Также важно убедиться, что аксональные фракции чисты. Мы извлекаем аксоны из нижней камеры только после аккуратного удаления остатков соматического материала с верхней поверхности. Валидация праймеров показывает сильное обогащение аксональных маркеров и отсутствие или незначительное соматическое количество маркеров. Молекулярное подтверждение подтверждает это различие: аксональные фракции обогащаются распознанными аксональными мРНК, такими как Gap43, и более низкой экспрессией Actγ42. Это показывает, что система вставки производит образцы аксонов с незначительным содержанием сомы, что хорошо подходит для дальнейшего изучения.

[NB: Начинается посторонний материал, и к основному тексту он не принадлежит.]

Activators (+) in Homo sapiens: dinitrophenol (a cellular metabolic poison that activates AMPK in numerous cell types, including skeletal muscle, mechanism, overview) [Witczak 2008]; interleukin-6 (activates AMPK in skeletal muscle by increasing the phosphorylation of Thr172 of AMPK) [Witczak 2008]; metformin (i.e. N,N-dimethylimidodicarbonimidic diamide, one of the most commonly prescribed drugs for the treatment of type 2 diabetes, increases the activity of AMPK in skeletal muscle, mechanism, loss of TAK1 protein prevents the metformin-induced activation of AMPK, overview) [Witczak 2008]; AMPKalpha needs to be activated by phosphorylation on Thr172 [Witczak 2008]; pioglitazone (i.e. 5-((4-(2-(5-ethyl-2-pyridinyl)ethoxy)-phenyl)methyl)-(+)-2,4-thiazolidinedione, a drug that is used to treat type 2 diabetes, a thiazolidinedione, reduces blood glucose levels in humans via activation of AMPK in skeletal muscle) [Witczak 2008]; rosiglitazone (i.e. 5-((4-(2-(methyl-2-pyridinylamino)ethoxy)phenyl)methyl)-2,4-thiazol-idinedione, a drug that is used to treat type 2 diabetes, a thiazolidinedione, reduces blood glucose levels in humans via activation of AMPK in skeletal muscle) [Witczak 2008]; rotenone (a cellular metabolic poison that activates AMPK in numerous cell types, including skeletal muscle, mechanism, overview) [Witczak 2008]; the enzyme is activated by phosphorylation at Thr172 in the alpha subunit activation T-loop [McGee 2008]; 9-fluoro-11beta,17,21-trihydroxy-16alpha-methylpregna-1,4-diene-3,20-dione [Christ-Crain 2008]; glucocorticoid (treatment inhibits AMPK activity in rat adipose tissue and heart, while stimulating it in the liver and hypothalamus, similar to activity in vitro in the primary adipose and hypothalamic cells) [Christ-Crain 2008]; 5'-AMP (up to 10fold activation, AMP also promotes net phosphorylation at a critical threonine residue Thr172 within the kinase domain that can generate a further 100fold activation, the combined effect being 1000fold) [Hardie 2008]; leptin (the classical adipokine, released from adipocytes, stimulates the alpha2 isoform of AMPK and hence fatty acid oxidation in skeletal muscle) [Hardie 2008]; activating phosphorylation of AMPK at Thr172 of the alpha-subunit, e.g. by CaMKKbeta or LBK1, dephosphorylation by phosphatase PP2C [Hardie 2008]; thiazolidinediones [Hardie 2008]; 5-aminoimidazole-4-carboxamide-1-beta-D-ribonucleoside (i.e. AICAR, the activation of AMPK negatively modulates the activated phenotype of hepatic stellate cells, AMPKactivation does not reduce PDGF-dependent activation of extracellular signal-regulated kinase, ERK, or Akt, but blocks in cell cycle progression, physiological effects of AMPK activation and inhibition, mechanism, overview) [Caligiuri 2008]
Activators (+) in Homo sapiens: adiponectin [Caligiuri 2008]; AMP (AMP-binding to AMPK inhibits dephosphorylation at Thr172) [Boyle 2008]; activation of AMPK requires phosphorylation at Thr172 by an AMPK kinases, e.g. LKB1 and Ca2+/calmodulin-dependent kinase kinase, CaMKK [Boyle 2008]; rosiglitazone (stimulates an increase in the ADP/ATP ratio and AMPK activity essentially involving LKB1 and leading to activation of nitric oxide synthesis in human aortic endothelial cells, the stimulation of AMPK and NO synthesis by rosiglitazone is unaffected by the peroxisome proliferator-activated receptor-gamma inhibitor GW9662 or by STO-609, overview) [Boyle 2008]; UV and H2O2 induce AMPK activation through Thr172 phosphorylation, UV and H2O2 also phosphorylate LKB1, an upstream signal of AMPK, in an epidermal growth factor receptor-dependent manner, overview. SB203580, a p38 inhibitor, does not affect AMPK activation [Cao 2008]; 2-deoxyglucose (blocks glucose utilization and increases the intracellular AMP concentration, activation is suppressed by compound C) [Miyamoto 2008]; 5-aminoimidazole-4-carboxamide-1-beta-D-ribonucleoside (i.e. AICAR, an AMP-activated protein kinase specific activator) [Miyamoto 2008]; AMP (4.4fold activation at up to 0.08 mM) [Iseli 2008]; phosphorylation of AMPK activates the enzyme [Iseli 2008]; 5-aminoimidazole-4-carboxamide-1-beta-D-ribonucleoside (i.e. AICAR, a potent agonist of AMPK, activates AMPK activation by p38 MAPK, AICAR must be phosphorylated itself to ZMP by adenosine kinases in order to activate AMPK) [Han 2009]; 8-chloro-cAMP (induces AMPK phosphorylation) [Han 2009]; 5-aminoimidazole-4-carboxamide-1-beta-D-ribonucleoside (i.e. AICAR, activates AMPK and increases PGC-1alpha expression) [Irrcher 2008]; phosphorylation of AMPK at Thr172 of the alpha-subunit activates the enzyme [Irrcher 2008]; 5-aminoimidazole-4-carboxamide riboside (AICAR, activates AMPK, whereby increasing the rate of fatty acid oxidation in isolated human muscle strips and cultured human skeletal muscle cells. In isolated human muscle strips, AICAR induces glucose uptake, that is associated with increased translocation of the glucose transporter, GLUT4, to the plasma membrane) [Hegarty 2009]; A-769662 (small molecule direct activator of AMPK, increases glucose uptake in both L6 myotubes and primary myotubes) [Hegarty 2009]; in healthy humans, an acute bout of exercise activates AMPK in an isoform and intensity-dependent manner [Hegarty 2009]; activation of the alpha2 isoform of AMPK in response to exercise in human muscle, is much greater in the glycogen-depleted state. In humans with McArdle's disease (glycogen storage disease V), the activation of AMPK-alpha2 in response to a moderate level of exercise (which is all these subjects can tolerate) is significantly higher than in the controls [McBride 2009]
T-protein (tyrA, b2600, UniProt P07023); also called Chorismate mutase, CM, Prephenate dehydrogenase, PDH

Organism: Escherichia coli K-12 MG1655
EC: 5.4.99.5, 1.3.1.12
Location: Cytoplasm
General function: Involved in oxidation-reduction process
Specific function: Chorismate = prephenate

Pathways:
Metabolic pathways (eco01100); Phenylalanine, tyrosine and tryptophan biosynthesis (ec00400)

Metabolites:
4-Hydroxyphenylpyruvic acid; Carbon dioxide; Chorismate; Hydrogen ion; NAD; NADH; Prephenate

Gene Ontology:
Component: cell part; cytoplasm; intracellular part
Function: catalytic activity; chorismate mutase activity; intramolecular transferase activity; isomerase activity; oxidoreductase activity; oxidoreductase activity, acting on the CH-CH group of donors; oxidoreductase activity, acting on the CH-CH group of donors, NAD or NADP as acceptor; prephenate dehydrogenase (NADP+) activity; prephenate dehydrogenase activity
Process: aromatic amino acid family metabolic process; carboxylic acid metabolic process; cellular amino acid and derivative metabolic process; cellular amino acid metabolic process; cellular metabolic process; chorismate metabolic process; dicarboxylic acid metabolic process; metabolic process; organic acid metabolic process; oxidation reduction; oxoacid metabolic process; tyrosine biosynthetic process; tyrosine metabolic process

References:
PMID 9278503, PMID 16738553, PMID 6396419, PMID 9205837
PIK3CA-PIK3R1 (Phosphatidylinositol 3-kinase regulatory subunit alpha, P27986, P42336), Homo sapiens
============================================================

Lipid metabolism enzyme curated in SwissLipids (SLC:000000026). Curated reactions: 3.

1. 1,2-diacyl-sn-glycero-3-phospho-1D-myo-inositol-4,5-bisphosphate + ATP => 1,2-diacyl-sn-glycero-3-phospho-1D-myo-inositol-3,4,5-trisphosphate + H+ + ADP (RHEA:21293)
2. 1 1,2-dioctanoyl-sn-glycero-3-phospho-1D-myo-inositol-4,5-bisphosphate + 1 ATP => 1 1,2-dioctanoyl-sn-glycero-3-phospho-1D-myo-inositol-3,4,5-trisphosphate + 1 H+ + 1 ADP (RHEA:55633)
3. 1 1-octadecanoyl-2-(5Z,8Z,11Z,14Z-eicosatetraenoyl)-sn-glycero-3-phospho-1D-myo-inositol-4,5-bisphosphate + 1 ATP => 1 ADP + 1 H+ + 1 1-octadecanoyl-2-(5Z,8Z,11Z,14Z-eicosatetraenoyl)-sn-glycero-3-phospho-1D-myo-inositol-3,4,5-trisphosphate (RHEA:43397)
Enzyme: acetylxylan esterase
EC 3.1.1.72
Class: Hydrolases > Acting on ester bonds > Carboxylic-ester hydrolases
Systematic name: acetylxylan esterase

## Reaction
  Deacetylation of xylans and xylo-oligosaccharides

## Comment
  Catalyses the hydrolysis of acetyl groups from polymeric xylan, acetylated xylose, acetylated glucose, alpha-napthyl acetate, p-nitrophenyl acetate but not from triacetylglycerol. Does not act on acetylated mannan or pectin.

## Orthologs
  acetylxylan esterase (AXE1, K05972)

## History
  EC 3.1.1.72 created 1999

## References
  Sundberg M and Poutanen K. Purification and properties of two acetylxylan esterases of Trichoderma reesei. Biotechnol Appl Biochem 13:1-11 (1991)
  Poutanen K et al. Deacetylation of xylans by acetyl esterases of Trichoderma reesei. Appl Microbiol Biotechnol 33:506-510 (1990)
  Margolles-Clark E et al. Acetyl xylan esterase from Trichoderma reesei contains an active-site serine residue and a cellulose-binding domain. Eur J Biochem 237:553-60 (1996) PMID:8647098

После выделения обогащённых аксональных фракций следующая задача — измерить мРНК, существующие в крайне малых количествах копий. Небольшой исходный материал из аксональных фракций и наличие мРНК с низким количеством копий в аксонах расширяют пределы чувствительности традиционной обратной транскриптазной количественной ПЦР (RT-qPCR), которая использует стандартные кривые для количественной оценки. Кроме того, RT-qPCR также не предоставляет абсолютные номера копий конкретной выписки. RTddPCR, напротив, разделяет образцы кДНК на тысячи капель, что помогает получить точное количество транскриптов с помощью статистики Пуассона. Это позволяет надёжно находить транскрипты, даже если в одном нанограмме общейРНК 5,6,7,43 может быть всего несколько копий транскриптов.

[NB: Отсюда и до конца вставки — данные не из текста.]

# PerR regulon

Organism: Paenibacillus sp. JDR-2
Source: RegPrecise 3
Regulator type: Transcription factor
Regulation mode: repressor
Size: 13 genes in 6 operons
Method: comparative genomics reconstruction; positions are relative to the first gene's start codon

Regulated operons:
- trxB. Site: TTGTAATAATTTTAA at -69 (score 5.3). Genes: trxB (Pjdr2_0784): Thioredoxin reductase.
- yeiH. Site: TTATAATTATTATAA at -91 (score 6). Genes: yeiH (Pjdr2_5937): Putative membrane protein YeiH.
- perR. Site: TTGGAAGCATTACAA at -209 (score 4.1). Genes: perR (Pjdr2_1094): Transcriptional regulator of peroxide stress response, Fur family.
- hemA-hemX-Pjdr2_4438-hemC-hemD-hemB-hemL-yhcT. Site: TTATAATCATTCTAA at -47 (score 5.5). Genes: hemA (Pjdr2_4440): Glutamyl-tRNA reductase (EC 1.2.1.70); hemX (Pjdr2_4439): HemX protein, negative effector of steady-state concentration of glutamyl-tRNA reductase; Pjdr2_4438: Siroheme synthase; hemC (Pjdr2_4437): Porphobilinogen deaminase (EC 2.5.1.61); hemD (Pjdr2_4436): Uroporphyrinogen-III synthase (EC 4.2.1.75); hemB (Pjdr2_4435): Delta-aminolevulinic acid dehydratase (EC 4.2.1.24); hemL (Pjdr2_4434): Glutamate-1-semialdehyde aminotransferase (EC 5.4.3.8); yhcT (Pjdr2_4433): Putative RNA pseudouridine synthase.
- fur. Sites: GTGTAATAATGATAA at -117 (score 4.1); TTATAATTATTCTAA at -91 (score 5.7); TTATAATCATTCTAA at -75 (score 5.5). Genes: fur (Pjdr2_1270): Transcriptional regulator for iron transport and metabolism.
- czcD. Site: TTATAATCATTCTAA at -37 (score 5.5). Genes: czcD (Pjdr2_4210): Co/Zn/Cd efflux system component.

Biological process: Oxidative stress response; Peroxide stress response
Effector: Hydrogen peroxide; Manganese ion, (Mn2+); Iron ion, (Fe2+)
Regulator family: FUR
Regulator locus tag: Pjdr2_1094
Regulog: PerR - Bacillales
Schematic representation of the proposed mechanism by which biogenic SeNPs synthesized by Lactobacillus casei ATCC 393 protect intestinal epithelial barrier function against oxidative damage
Biogenic selenium nanoparticles synthesized by Lactobacillus casei ATCC 393 alleviate intestinal epithelial barrier dysfunction caused by oxidative stress via Nrf2 signaling-mediated mitochondrial pathway. Chunlan Xu, et al. Int J Nanomedicine. 2019;14:4491-4502. PMC6593357, F7

Schematic representation of the proposed mechanism by which biogenic SeNPs synthesized by Lactobacillus casei ATCC 393 protect intestinal epithelial barrier function against oxidative damage. After SeNPs are transported into intestinal epithelial cells, Nrf2 is separated from the Keap1-Nrf2 complex and moved into the nucleus, where it binds to ARE. Transcriptional activation of antioxidant enzymes HO-1 and NQO-1 occurs with the activation of ARE, which function together to inhibit ROS production, weaken the depolarization of MMP, and enhance mitochondrial DNA copy number. In summary, SeNPs exhibit the protective effect on intestinal epithelial barrier function against oxidative damage by alleviating ROS-mediated mitochondrial dysfunction via Nrf2 signaling pathway under oxidative stress.Abbreviations: SeNPs, selenium nanoparticles; ARE, antioxidant response element; MMP, mitochondrial membrane potential.

Text mining of the figure suggests these Mus musculus genes: 106821731, H1, Nq1, Sh1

В этой рукописи мы предлагаем упрощённый подход, включающий методы культивирования различных взрослых или эмбриональных нейронов грызунов на вставках, выделения РНК из целых нейронных и аксонально обогащённых компартментов, проверку чистоты аксонов и абсолютную количественную оценку копий мРНК на основе RTddPCR. Эти методы можно использовать для определения уровней специфических мРНК, которые локализуются на аксоны при базальных условиях, а также для их изменения при аксотомии или в ответ на стимуляцию факторов роста или нейротоксичные сигналы. Комбинируя этот метод с белковыми ко-иммунопреципитациями, можно также оценить динамику рибонуклеарных белковых комплексов (RNP) в аксонах. Например, мы широко применяли этот метод для изучения мРНК, которые присутствуют в аксональных белко-связывающих белки 1 (G3BP1), активирующих Рас ГТПазу. G3BP1 является ключевым компонентомстресс-гранул 44, и наши предыдущие исследования показали, что он ингибирует синтез аксональных белков и, в свою очередь, блокирует как регенерацию аксонаЦНС 5, так и ЦНС. Кроме того, этот метод может быть использован для изучения роли дисрегуляции трансляции аксонов в различных патофизиологических состояниях, включая БАС, СМА и АД.

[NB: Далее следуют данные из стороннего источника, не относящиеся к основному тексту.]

Inhibitors (-) in Homo sapiens: 3-(1H-naphtho[2,3-d]imidazol-2-yl)propyl 4-aminobenzoate [BRENDA reference 760962]; methyl 3-methyl-2-oxo-1,2-dihydroquinoline-4-carboxylate [BRENDA reference 760962]; N-(1-oxo-1,3-dihydro-2-benzofuran-5-yl)-2-([4-oxo-2-[2-(thiophen-2-yl)phenyl]-4H-1-benzopyran-3-yl]oxy)acetamide (0.1% inhibition at 0.01 mM) [BRENDA reference 760962]; N-(1-oxo-1,3-dihydro-2-benzofuran-5-yl)-2-[[4-oxo-2-(3,4,5-trimethoxyphenyl)-4H-1-benzopyran-3-yl]oxy]acetamide (0.1% inhibition at 0.01 mM) [BRENDA reference 760962]; N-(4-bromophenyl)-2-[[2-(4-methoxyphenyl)-4-oxo-4H-1-benzopyran-3-yl]oxy]acetamide (0.1% inhibition at 0.01 mM) [BRENDA reference 760962]; N-(4-bromophenyl)-2-[[2-(4-methylphenyl)-4-oxo-4H-1-benzopyran-3-yl]oxy]acetamide (0.1% inhibition at 0.01 mM) [BRENDA reference 760962]; N-(4-chlorophenyl)-2-phenoxypropanamide [BRENDA reference 760962]; N-(4-methoxyphenyl)-2-(3-methyl-4-oxo-3,4-dihydrophthalazin-1-yl)acetamide [BRENDA reference 760962]; N-(4-methoxyphenyl)-2-(naphthalen-1-yl)acetamide [BRENDA reference 760962]; N-(4-methoxyphenyl)-2-[2-(1,3-thiazol-4-yl)-1H-benzimidazol-1-yl]acetamide [BRENDA reference 760962]; N-(naphthalen-1-yl)-2-[(4-oxo-2-phenyl-4H-1-benzopyran-3-yl)oxy]acetamide (0.1% inhibition at 0.01 mM) [BRENDA reference 760962]; N-(naphthalen-1-yl)-2-[[4-oxo-2-(3,4,5-trimethoxyphenyl)-4H-1-benzopyran-3-yl]oxy]acetamide (16.54% inhibition at 0.01 mM) [BRENDA reference 760962]; N-(naphthalen-2-yl)-2-[2-(pyridin-2-yl)-1H-benzimidazol-1-yl]acetamide (C91, 0.197% inhibition at 0.01 mM) [BRENDA reference 760962]; GTP [Johnson 2020, Fernandez-Justel 2019]; (4E)-6-(4-hydroxy-6-methoxy-7-methyl-3-oxo-1,3-dihydro-2-benzofuran-5-yl)-4-methyl-N-[(2R)-2-phenylpropyl]hex-4-enamide (73.94% inhibition at 0.01 mM) [BRENDA reference 761611]; (4E)-6-(4-hydroxy-6-methoxy-7-methyl-3-oxo-1,3-dihydro-2-benzofuran-5-yl)-4-methyl-N-[(2S)-2-phenylpropyl]hex-4-enamide (59.15% inhibition at 0.01 mM) [BRENDA reference 761611]; (4E)-6-(4-hydroxy-6-methoxy-7-methyl-3-oxo-1,3-dihydro-2-benzofuran-5-yl)-4-methyl-N-[2-(2-methylphenyl)ethyl]hex-4-enamide (84% inhibition at 0.01 mM) [BRENDA reference 761611]; (4E)-6-(4-hydroxy-6-methoxy-7-methyl-3-oxo-1,3-dihydro-2-benzofuran-5-yl)-4-methyl-N-[2-(4-methylphenyl)ethyl]hex-4-enamide (73.42% inhibition at 0.01 mM) [BRENDA reference 761611]; (4E)-6-(4-hydroxy-6-methoxy-7-methyl-3-oxo-1,3-dihydro-2-benzofuran-5-yl)-4-methyl-N-[2-(pyridin-2-yl)ethyl]hex-4-enamide (59.38% inhibition at 0.01 mM) [BRENDA reference 761611]
Inhibitors (-) in Homo sapiens: (4E)-6-(4-hydroxy-6-methoxy-7-methyl-3-oxo-1,3-dihydro-2-benzofuran-5-yl)-4-methyl-N-[2-(pyridin-4-yl)ethyl]hex-4-enamide (57.38% inhibition at 0.01 mM) [BRENDA reference 761611]; (4E)-6-(4-hydroxy-6-methoxy-7-methyl-3-oxo-1,3-dihydro-2-benzofuran-5-yl)-4-methyl-N-[3-(morpholin-4-yl)propyl]hex-4-enamide (36.05% inhibition at 0.01 mM) [BRENDA reference 761611]; (4E)-6-(4-hydroxy-6-methoxy-7-methyl-3-oxo-1,3-dihydro-2-benzofuran-5-yl)-N-(3-methoxyphenyl)-4-methylhex-4-enamide (30.82% inhibition at 0.01 mM) [BRENDA reference 761611]; (4E)-6-(4-hydroxy-6-methoxy-7-methyl-3-oxo-1,3-dihydro-2-benzofuran-5-yl)-N-(4-methoxyphenyl)-4-methylhex-4-enamide (54.84% inhibition at 0.01 mM) [BRENDA reference 761611]; (4E)-6-(4-hydroxy-6-methoxy-7-methyl-3-oxo-1,3-dihydro-2-benzofuran-5-yl)-N-[2-(4-methoxyphenyl)ethyl]-4-methylhex-4-enamide (96.13% inhibition at 0.01 mM) [BRENDA reference 761611]; (4E)-N-[(4-butylphenyl)methyl]-6-(4-hydroxy-6-methoxy-7-methyl-3-oxo-1,3-dihydro-2-benzofuran-5-yl)-4-methylhex-4-enamide (93.62% inhibition at 0.01 mM) [BRENDA reference 761611]; (4E)-N-[2-(2-chlorophenyl)ethyl]-6-(4-hydroxy-6-methoxy-7-methyl-3-oxo-1,3-dihydro-2-benzofuran-5-yl)-4-methylhex-4-enamide (72.04% inhibition at 0.01 mM) [BRENDA reference 761611]; (4E)-N-[2-(2H-1,3-benzodioxol-5-yl)ethyl]-6-(4-hydroxy-6-methoxy-7-methyl-3-oxo-1,3-dihydro-2-benzofuran-5-yl)-4-methylhex-4-enamide (87.09% inhibition at 0.01 mM) [BRENDA reference 761611]; (4E)-N-[2-(4-chlorophenyl)ethyl]-6-(4-hydroxy-6-methoxy-7-methyl-3-oxo-1,3-dihydro-2-benzofuran-5-yl)-4-methylhex-4-enamide (81.36% inhibition at 0.01 mM) [BRENDA reference 761611]; (4E)-N-[2-(furan-2-yl)ethyl]-6-(4-hydroxy-6-methoxy-7-methyl-3-oxo-1,3-dihydro-2-benzofuran-5-yl)-4-methylhex-4-enamide (67.18% inhibition at 0.01 mM) [BRENDA reference 761611]; mizoribine (competitive inhibitor) [BRENDA reference 761611]; Mycophenolic acid (reversible, potent, uncompetitive inhibitor, 99.9% inhibition at 0.01 mM) [BRENDA reference 761611]; mycophenolic acid sodium [BRENDA reference 761611]; ribavirin (competitive inhibitor) [BRENDA reference 761611]; tiazofurin (competitive inhibitor) [BRENDA reference 761611]; GDP [Fernandez-Justel 2019]; enzyme cytoophidia are catalytically active and resistant to GDP allosteric inhibition [Fernandez-Justel 2019]; 1-[2-(cyclododecyloxy)-2-oxoethyl]-1-methylpiperidin-1-ium (i.e. 5F02, about 40% inhibition at 4 mM, less than 20% inhibition at 1 and 8 mM) [Anthony 2017]; olaparib (about 70% inhibition at 8 mM) [Anthony 2017]

References:
[Shu 2008] Shu, Q.; Nair, V. Inosine monophosphate dehydrogenase (IMPDH) as a target in drug discovery (2008), Med. Res. Rev., 28, 219-232.
[Brandhorst 2008] Brandhorst, G.; Marquet, P.; Shaw, L.M.; Liebisch, G.; Schmitz, G.; Coffing, M.J.; Domke, I.; Streit, F.; Luthe, H.; Oellerich, M. Multicenter evaluation of a new inosine monophosphate dehydrogenase inhibition assay for quantification of total mycophenolic acid in plasma (2008), Ther. Drug Monit., 30, 428-433.
[Glander 2009] Glander, P.; Sombogaard, F.; Budde, K.; van Gelder, T.; Hambach, P.; Liefeldt, L.; Lorkowski, C.; Mai, M.; Neumayer, H.H.; Vulto, A.G.; Mathot, R.A. Improved assay for the nonradioactive determination of inosine 5-monophosphate dehydrogenase activity in peripheral blood mononuclear cells (2009), Ther. Drug Monit., 31, 351-359.
[Mitsuhashi 2010] Mitsuhashi, S.; Takenaka, J.; Iwamori, K.; Nakajima, N.; Ubukata, M. Structure-activity relationships for inhibition of inosine monophosphate dehydrogenase and differentiation induction of K562 cells among the mycophenolic acid derivatives (2010), Bioorg. Med. Chem., 18, 8106-8111.
[Felczak 2011] Felczak, K.; Chen, L.; Wilson, D.; Williams, J.; Vince, R.; Petrelli, R.; Jayaram, H.N.; Kusumanchi, P.; Kumar, M.; Pankiewicz, K.W. Cofactor-type inhibitors of inosine monophosphate dehydrogenase via modular approach: Targeting the pyrophosphate binding sub-domain (2011), Bioorg. Med. Chem., 19, 1594-1605.
[Dairaku 2010] Dairaku, I.; Han, Y.; Yanaka, N.; Kato, N. Inhibitory effect of curcumin on IMP dehydrogenase, the target for anticancer and antiviral chemotherapy agents (2010), Biosci. Biotechnol. Biochem., 74, 185-187.
[Maiguma 2010] Maiguma, T.; Yosida, T.; Otsubo, K.; Okabe, Y.; Sugitani, A.; Tanaka, M.; Oishi, R.; Teshima, D. Evaluation of inosin-5-monophosphate dehydrogenase activity during maintenance therapy with tacrolimus (2010), J. Clin. Pharm. Ther., 35, 79-85.
[Chen 2010] Chen, L.; Wilson, D.J.; Xu, Y.; Aldrich, C.C.; Felczak, K.; Sham, Y.Y.; Pankiewicz, K.W. Triazole-linked inhibitors of inosine monophosphate dehydrogenase from human and Mycobacterium tuberculosis (2010), J. Med. Chem., 53, 4768-4778.
[Dunkern 2014] Dunkern, T.; Chavan, S.; Bankar, D.; Patil, A.; Kulkarni, P.; Kharkar, P.S.; Prabhu, A.; Goebel, H.; Rolser, E.; Burckhard-Boer, W.; Arumugam, P.; Makhija, M.T. Design, synthesis and biological evaluation of novel inosine 5-monophosphate dehydrogenase (IMPDH) inhibitors (2014), J. Enzyme Inhib. Med. Chem., 29, 408-419.
[Cholewinski 2015] Cholewinski, G.; Iwaszkiewicz-Grzes, D.; Prejs, M.; Glowacka, A.; Dzierzbicka, K. Synthesis of the inosine 5'-monophosphate dehydrogenase (IMPDH) inhibitors (2015), J. Enzyme Inhib. Med. Chem., 30, 550-563.
[Lee 2020] Lee, S.; Ku, A.F.; Vippila, M.R.; Wang, Y.; Zhang, M.; Wang, X.; Hedstrom, L.; Cuny, G.D. Mycophenolic anilides as broad specificity inosine-5-monophosphate dehydrogenase (IMPDH) inhibitors (2020), Bioorg. Med. Chem. Lett., 30, 127543 .
[Yu 2019] Yu, R.; Kim, Y.; Maltseva, N.; Braunstein, P.; Joachimiak, A.; Hedstrom, L. Oxanosine monophosphate is a covalent inhibitor of inosine 5'-monophosphate dehydrogenase (2019), Chem. Res. Toxicol., 32, 456-466 .
[BRENDA reference 760962] BRENDA reference 760962 
[Johnson 2020] Johnson, M.C.; Kollman, J.M. Cryo-EM structures demonstrate human IMPDH2 filament assembly tunes allosteric regulation (2020), eLife, 9, e53243 .
[BRENDA reference 761611] BRENDA reference 761611 
[Fernandez-Justel 2019] Fernandez-Justel, D.; Nunez, R.; Martin-Benito, J.; Jimeno, D.; Gonzalez-Lopez, A.; Soriano, E.M.; Revuelta, J.L.; Buey, R.M. A nucleotide-dependent conformational switch controls the polymerization of human IMP dehydrogenases to modulate their catalytic activity (2019), J. Mol. Biol., 431, 956-969 .
[Anthony 2017] Anthony, S.; Peterson, J.R.; Ji, Y. Use of inosine monophosphate dehydrogenase activity assay to determine the specificity of PARP-1 inhibitors (2017), Methods Mol. Biol., 1608, 337-342 .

Цель данного исследования — создать и протестировать метод измерения аксональных мРНК, который был бы чувствительным, воспроизводимым и масштабируемым. Объединяя культуры на основе компартментированных вставок с количественной оценкой на основе RTddPCR, мы предлагаем этой области решение постоянных проблем аксональной транскриптомики. Эта методология не только позволит сделать важные открытия в области локального трансляции, но и создаст основу для трансляционных исследований, сосредоточенных на терапевтических вмешательствах в нейрорепарации и нейродегенерации.